Hace doscientos años Napoleón Bonaparte reformó el sistema educativo francés instaurando el mismo programa para todas las escuelas e insistiendo en la necesidad de educar también a las niñas. De pronto, los índices de alfabetización se dispararon en toda Francia y nació la base de las sociedades avanzadas, la clase media. Esta nueva educación llegó en el mismo momento en que se gestaba otra revolución, la Industrial. Fue un momento en que, en muy pocos años, se produjeron tantos cambios trascendentes que el mundo entero se transformó. El fin de una era y el principio de otra, la que conocemos como Edad Contemporánea.

Cada cierto tiempo se produce un salto que lo transforma todo. Se habla de tecnologías disruptivas pero siempre van acompañadas de cambios fundamentales en lo humanístico, porque la tecnología por sí sola no es más que una herramienta. Un palo es una viga, un juguete, una palanca, una antorcha, un lápiz, una lanza. Lo que la persona que lo empuña.

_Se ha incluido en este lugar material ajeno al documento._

Column: 41467_2020_17405_MOESM6_ESM.xlsx-Protein_BN-Unnamed_1
Caption: The GCN was comprised of 24,865 genes and 29 modules (Fig. 1b, Supplementary Data **3**)  Supplementary Data 3
Genes (1135): A2M, AAK1, ABAT, ABHD11, ABHD12, ABHD16A, ABLIM2, ABR, ACADM, ACADS, ACBD7, ACO2, ACOT2, ACOT7, ACOX1, ACP1, ACTBL2, ACTC1, ACTG1, ACTN2, ACTN4, ACYP1, ADAM23, ADCY2, ADD1, ADD2, ADD3, ADGRL3, ADH5, ADIRF, ADRM1, AGAP2, AGK, AGL, AGPS, AGT, AHCYL1, AHNAK, AIP, AK1, AK2, AKAP12, AKR1B1, AKR7A2, ALB, ALDH2, ALDH5A1, ALDH7A1, ALDOA, ALDOC, ANK2, ANK3, ANKFY1, ANKRD29, ANKS1B, ANLN, ANXA1, ANXA2, ANXA4, ANXA5, ANXA6, AP1B1, AP1M1, AP2A1, AP2A2, AP2B1, AP2S1, AP3B2, AP3D1, API5, APOA1, APOOL, APP, APPL1, ARCN1, ARF4, ARF5, ARF6, ARFGAP1, ARFIP2, ARHGAP23, ARHGAP44, ARHGEF2, ARMC1, ARPC4, ASAH1, ASRGL1, ATL1, ATP1A1, ATP1A2, ATP1A3, ATP1B1, ATP2A2, ATP2B1, ATP2B2, ATP2B3, ATP2B4, ATP5F1A, ATP5F1B, ATP5F1C, ATP5F1D, ATP5IF1, ATP5MG, ATP5PF, ATP5PO, ATP6AP1, ATP6V0A1, ATP6V0D1, ATP6V1A, ATP6V1B2, ATP6V1D, ATP6V1F, ATP6V1G2, ATP6V1H, ATP8A1, B2M, BASP1, BCAP31, BCAS1, BCAT1, BCKDHB, BDH2, BGN, BID, BIN1, BLVRB, BOLA2, BPHL, BRCC3, BSG, C11orf58, C2CD2L, C3, CA1, CAB39L, CACYBP, CADM2, CADM3, CADM4, CADPS, CALB1, CALM1, CALR, CAMK2B, CAMKK2, CAMKV, CAMLG, CAND1, CAND2, CANX, CAP1, CAP2, CAPG, CAPN1, CAPN2, CAPN5, CAPS, CAPZB, CARM1, CAT, CAV1, CBR1, CBS, CBX3, CCAR2, CCDC47, CCT2, CCT3, CCT4, CCT5, CD200, CD44, CD9, CD99, CDC42, CDC42EP4, CDC50A, CDH13, CEND1, CEP170B, CHCHD6, CHGA, CHGB, CHID1, CIRBP, CISD2, CIT, CKB, CKMT1A, CLASP1, CLASP2, CLIC1, CLIC4, CLIP1, CLIP2, CLPTM1, CLSTN1, CLTA, CLTB, CLTC, CLU, CMBL, CMTM4, CNDP2, CNKSR2, CNN3, CNP, CNPY2, CNTN1, CNTNAP1, CNTNAP2, COA6, COASY, COL14A1, COL1A2, COL4A2, COL6A1, COL6A3, COMMD2, COMT, COPS2, COPS4, COPS6, COPS7B, COQ6, CORO1A, CORO1B, COX5A, COX6A1, COX6C, COX7A2, COX7A2L, CPLX2, CPNE1, CPT2, CRABP1, CRACDL, CRAT, CRK, CRMP1, CRYAB, CRYL1, CRYM, CRYZ, CS, CSNK2A1, CSRP1, CST3, CSTB, CTBP1, CTNNA2, CTNND1, CTSD, CTTN, CUL2, CUL5, CUTA, CYB5R1, CYB5R3, CYBRD1, CYC1, CYFIP2, CYTH3, D2HGDH, DAAM1, DARS1, DBN1, DBNL, DCTN1, DDAH2, DDRGK1, DDT, DDX17, DENR, DGKB, DGLUCY, DHX30, DIRAS1, DLAT, DLD, DLG3, DLG4, DLGAP1, DLST, DMAC2L, DMTN, DMXL2, DNAJA1, DNAJB2, DNAJC6, DNM1, DNM1L, DNM2, DNM3, DOCK3, DOCK4, DPM1, DPP6, DPP7, DPYSL2, DPYSL3, DPYSL5, DR1, DYNC1H1, DYNC1I1, DYNLL1, DYNLRB1, ECH1, ECHS1, ECI1, ECI2, EDF1, EEF1A1, EEF1A2, EEF1G, EEF2, EFHD2, EFR3B, EHD3, EIF2S1, EIF2S3, EIF3E, EIF3F, EIF4B, EIF4G2, EIF4H, EIPR1, ELOB, ELOC, EMC1, ENO1, ENOPH1, ENSA, EPB41L1, EPB41L2, EPB41L3, EPDR1, EPHX1, EPHX2, EPN1, ERLIN2, ERMN, ERO1A, ERP29, ETFA, ETFB, ETHE1, EWSR1, EXOC2, EXOC6B, EXOC7, EZR, FABP3, FAHD2A, FAIM2, FAM114A2, FAM162A, FARSA, FASN, FBXL16, FBXL18, FBXO44, FDXR, FGA, FGB, FGG, FH, FHIT, FHL1, FIS1, FKBP4, FLNA, FLOT2, FMC1-LUC7L2, FMNL2, FSCN1, FSD1L, FTL, FUNDC1, FUNDC2, FUS, FYN, G3BP2, GABARAPL1, GABBR1, GABBR2, GABRB2, GAMT, GANAB, GAP43, GAPDH, GART, GAS7, GATD1, GCN1, GDA, GDAP1, GDAP1L1, GDI1, GFAP, GFRA2, GGCT, GGT5, GIPC1, GJA1, GLIPR2, GLOD4, GLRX, GLS, GLUL, GMPR, GMPS, GNA13, GNAO1, GNAS, GNAZ, GNB1, GNB2, GNB3, GNB5, GNG10, GNG12, GNG5, GNG7, GNL1, GOLPH3, GOSR2, GOT1, GOT2, GPI, GPR158, GPRC5B, GPX4, GRB2, GRHPR, GRIA2, GRIA4, GRIPAP1, GRK2, GRSF1, GSDME, GSK3B, GSN, GSR, GSTM2, GSTO1, GSTP1, GSTT2B, GSTZ1, H1-10, H1-4, H2BC14, H2BC21, H3-3B, H4C1, HACD3, HADH, HADHA, HAPLN4, HBA2, HBB, HBD, HDHD3, HDLBP, HECTD4, HEPACAM, HIBCH, HINT2, HINT3, HK1, HMGB1, HMGB2, HMGN2, HNRNPA2B1, HNRNPC, HNRNPDL, HNRNPH2, HNRNPK, HNRNPM, HNRNPR, HNRNPU, HOMER1, HPCAL1, HPRT1, HPX, HSDL2, HSP90AA1, HSP90AB1, HSPA12A, HSPA1B, HSPA2, HSPA4, HSPA5, HSPA8, HSPA9, HSPB1, HSPB6, HSPD1, HSPE1, HSPG2, HSPH1, HYOU1, IAH1, IDH1, IDH2, IDH3A, IDH3B, IDH3G, IGSF21, ILF2, ILF3, IMMT, IMPA1, INA, INPP1, INPP5A, IPO5, IPO9, IQSEC1, ISOC2, ITFG1, ITPA, ITPR1, IVD, JAM3, JPT1, KBTBD11, KCMF1, KCTD12, KCTD16, KIAA0513, KIF21A, KIF2A, KIF5C, KIFBP, KPNB1, KRT1, KRT10, KRT2, KTN1, LAMA5, LAMB2, LAMC1, LARP1, LASP1, LCMT1, LCP1, LDHA, LDHB, LETM1, LGI1, LIN7C, LINGO1, LIPE, LLGL1, LMNA, LMNB2, LONP1, LRP1, LRPPRC, LRRC47, LSAMP, LSM8, LTA4H, LYPLA1, LYPLA2, LZIC, M6PR, MACF1, MACROD1, MAG, MAL2, MAOB, MAP1A, MAP1B, MAP1LC3A, MAP2, MAP2K1, MAP2K4, MAP4, MAP6, MAP7D1, MAPK1, MAPK10, MAPK3, MAPRE1, MAPRE3, MAPT, MARCKSL1, MAT2A, MATR3, MBP, MCCC1, MDH1, ME2, ME3, MESD, MGLL, MGST3, MLC1, MMAB, MOG, MPC1, MPP2, MPV17, MSN, MT-CO2, MT-CO3, MT-ND1, MT-ND4, MT-ND5, MT2A, MT3, MTCH1, MTCL3, MTMR1, MTSS2, MXRA7, MYADM, MYH14, MYH9, MYL12A, MYO18A, MYO5A, NAE1, NAMPT, NANS, NAPA, NAPB, NARS1, NAXD, NAXE, NCALD, NCAM1, NCAM2, NCAN, NCDN, NCEH1, NCKAP1, NCLN, NCS1, NDRG1, NDRG2, NDRG3, NDUFA10, NDUFA11, NDUFA12, NDUFA13, NDUFA2, NDUFA6, NDUFA7, NDUFA8, NDUFA9, NDUFAB1, NDUFB10, NDUFB11, NDUFB4, NDUFB5, NDUFB7, NDUFB8, NDUFB9, NDUFC2, NDUFS1, NDUFS2, NDUFS3, NDUFS7, NDUFS8, NDUFV1, NDUFV2, NEBL, NECAB1, NECAP1, NEFH, NEFL, NEFM, NEGR1, NF1, NFASC, NFS1, NGEF, NHERF1, NID1, NIPSNAP1, NIPSNAP3A, NIT2, NME1, NME3, NNT, NONO, NOP56, NOVA1, NPEPPS, NPTX1, NQO2, NRBP1, NRCAM, NRGN, NRXN3, NSF, NSFL1C, NT5C, NUCKS1, NUCLEOLIN, NUDC, NUDT21, NUDT3, NUP62, OCIAD1, OGDH, OGT, OLFM1, OMG, OPA1, OPALIN, OPCML, ORM1, OXCT1, OXR1, PACSIN1, PADI2, PAFAH1B2, PAFAH1B3, PAK1, PALM2AKAP2, PCBD1, PCCA, PCCB, PCDH9, PCLO, PCSK1N, PCYOX1L, PDAP1, PDCD5, PDCD6, PDE2A, PDHA1, PDHB, PDHX, PDIA3, PDIA6, PDLIM5, PDP1, PDXP, PEA15, PEBP1, PEPD, PEX11B, PFAS, PFKP, PGAM1, PGAM2, PGAM5, PGK1, PGRMC1, PHACTR1, PHB1, PHB2, PHGDH, PHPT1, PHYHIP, PIK3R1, PIK3R4, PIN1, PIP4K2A, PIP4K2B, PITHD1, PKM, PLAA, PLCB1, PLCD1, PLEC, PLEKHB1, PLP1, PLPP3, PLXNA4, PLXNB1, PLXNB2, PNPLA6, PON2, PPA1, PPIA, PPID, PPM1B, PPM1F, PPME1, PPP1CC, PPP1R2, PPP1R9B, PPP2CA, PPP2CB, PPP2R1A, PPP2R5D, PPP3CB, PPP3R1, PPP5C, PPP6C, PRCP, PRDX1, PRDX2, PRDX3, PRDX5, PRDX6, PRKAR1A, PRKAR2A, PRKCA, PRKCB, PRKCE, PRKDC, PRKRA, PRNP, PRPF8, PRRT2, PSAP, PSAT1, PSIP1, PSMA4, PSMA5, PSMA7, PSMB3, PSMB5, PSMC2, PSMC3, PSMC4, PSMC5, PSMC6, PSMD1, PSMD11, PSMD2, PSMD4, PSMD5, PSME2, PTGES2, PTGR2, PTK2B, PTMA, PTMS, PTPRA, PTPRE, PTPRN, PUDP, PURA, PYGB, PYGM, QKI, RAB10, RAB14, RAB18, RAB1A, RAB2A, RAB39B, RAB3A, RAB3D, RAB5A, RAB6A, RAB7A, RAB8A, RAB8B, RAB9B, RABGGTA, RACK1, RALA, RANBP1, RANGAP1, RAP1GDS1, RAP2B, RAPGEF2, RAPGEF4, RASGRF2, RBFOX2, RBM14, RBMX, RBP1, RCN2, RDH13, RDX, REEP5, RELCH, RFK, RFTN1, RHOA, RHOG, RIDA, RMND1, ROGDI, RPH3A, RPL10A, RPL13, RPL15, RPL19, RPL21, RPL22, RPL23A, RPL27A, RPL28, RPL29, RPL3, RPL30, RPL34, RPL4, RPL5, RPL6, RPL7, RPL7A, RPLP0, RPLP1, RPN1, RPS11, RPS13, RPS15, RPS19, RPS20, RPS23, RPS27A, RPS3A, RPS4X, RPS7, RPS8, RPS9, RPSA, RRBP1, RTN1, RTN3, RTN4, RTRAF, RUFY3, RUSF1, RUVBL2, RYR2, S100A11, S100A16, S100A4, S100A6, S100B, SACM1L, SAMHD1, SAMM50, SBDS, SBF1, SCAI, SCG2, SDHA, SDHB, SDR39U1, SEC13, SEC31A, SEH1L, SELENBP1, SERBP1, SERINC1, SERPINA1, SERPINA3, SERPINB6, SERPINF1, SFPQ, SFXN1, SGIP1, SGTA, SGTB, SH3BGRL, SH3BGRL3, SH3GL2, SH3GLB2, SHANK3, SHTN1, SIRPA, SIRT2, SKIC8, SLC12A5, SLC1A2, SLC1A3, SLC25A1, SLC25A11, SLC25A12, SLC25A22, SLC25A25, SLC25A3, SLC25A4, SLC25A46, SLC25A6, SLC30A3, SLC3A2, SLC4A1, SLC6A11, SLC7A14, SLC7A5, SMS, SNAP25, SNAP91, SNAPIN, SNCB, SNCG, SNRPD1, SNTB1, SNX5, SNX6, SOD2, SORBS1, SPART, SPCS2, SPTAN1, SPTBN1, SPTBN2, SRGAP2, SRI, SRP54, SRR, SRSF1, SRSF3, SRSF4, STAM, STK24, STMN1, STMN2, STOM, STX12, STX1A, STX1B, STXBP1, SUCLA2, SUCLG1, SULT4A1, SURF4, SV2A, SYN1, SYN2, SYN3, SYNCRIP, SYNE1, SYNGAP1, SYNJ1, SYNPO, SYNPR, SYP, SYT1, SYT12, SYT7, TAGLN, TAGLN3, TALDO1, TBCD, TBCE, TCEAL5, TCP1, TCP11L1, TECPR1, THY1, TIMM44, TJP1, TK2, TLN1, TMED7-TICAM2, TMEM33, TMLHE, TMX4, TNPO3, TNR, TOM1L2, TOMM70, TPI1, TPM1, TPM2, TPM3, TPP1, TPPP, TPPP3, TPR, TRA2B, TRAP1, TRIM23, TRIM3, TRIO, TSC2, TTYH3, TUBA1A, TUBA1B, TUBA4A, TUBAL3, TUBB, TUBB2B, TUBB3, TUBB4A, TUBB4B, TUBB8, TUFM, TXNRD2, UBA1, UBA3, UBE2L3, UBE2O, UBE2V1, UBR4, UCHL3, UCHL5, UFL1, UFM1, UGGT1, UGP2, UQCR11, UQCRC1, UQCRC2, UQCRFS1, UQCRQ, UROD, USP14, USP9X, VAC14, VAMP1, VAMP2, VAPB, VCL, VCP, VDAC2, VGF, VIM, VPS16, VPS18, VPS26B, VPS35, VPS4B, VPS53, WARS1, WDFY1, WDR1, WDR11, WDR47, WDR7, WIPI2, XPO1, XRCC5, YKT6, YWHAE, YWHAG, YWHAH, YWHAQ, YWHAZ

Todo apunta a que vivimos uno de esos momentos disruptivos. Cada novedad viene cargada de abrumadoras posibilidades y pronto el mundo será otro. Pero la reforma napoleónica de hace doscientos años sigue siendo buena parte de la estructura educativa en España y tengo una permanente sensación, cercana a la certeza, de que estamos cometiendo un gravísimo error. Lo que he repasado con mis hijos en la última década es casi indistinguible de lo que yo misma padecí hace más de treinta años. Entonces ya era inadecuado. Hoy es una catástrofe.

Los jóvenes llegan a la mayoría de edad capacitados para casi nada tras quince años de entrenamiento, con una formación enfocada a la adquisición de unos títulos que cada día valen menos en vez de las habilidades y competencias que necesitarán en su vida adulta; están sometidos a un sistema centrado en una uniformidad aniquiladora de la creatividad, que no se vuelca para descubrir el talento y potenciarlo pero emplea sus recursos en señalar y reforzar aquello para lo que no valemos; lastrado por la burocracia, despegado de la realidad, aburrido, pesado, ineficiente y anacrónico.

Pero en este dibujo del desastre hemos de saber encontrar nuestra ventana de oportunidad. Si otras naciones son planificadoras y estrictas hasta lo inamovible, España se caracteriza por un carácter intuitivo y creativo. Quizá un tanto caótico, pero con un inigualable talento resolutivo y capacidad de improvisación. El defecto lleva aparejada la virtud. Si van a desaparecer la mitad de las profesiones que conocemos, no es menos cierto que nacerán otras nuevas. Y en un mundo lleno de dinosaurios luchando inútilmente por resistirse al cambio, quienes lo abracen y encabecen la metamorfosis serán los que lideren el siguiente ciclo.

Por eso éste es el momento de cambiarlo todo hacia un sistema distinto, enfocado a identificar, acoger y desarrollar las habilidades innatas, y completarlas con la adquisición de competencias genéricas y específicas, pensadas para que cada individuo encuentre su sitio y, como país, estar entre los que liderarán el futuro.

Los infames juegos de sucesivas reformas educativas y determinados experimentos ideológicos que toman a nuestros hijos por cobayas deben acabar ya. Es el momento de dejar de discutir por las mismas viejas fórmulas de siempre e inventar el modelo de un tiempo nuevo que ya está aquí. Cambiar, aunque nos cueste, porque la realidad se impondrá siempre, aunque sea a costa de pasarnos por encima.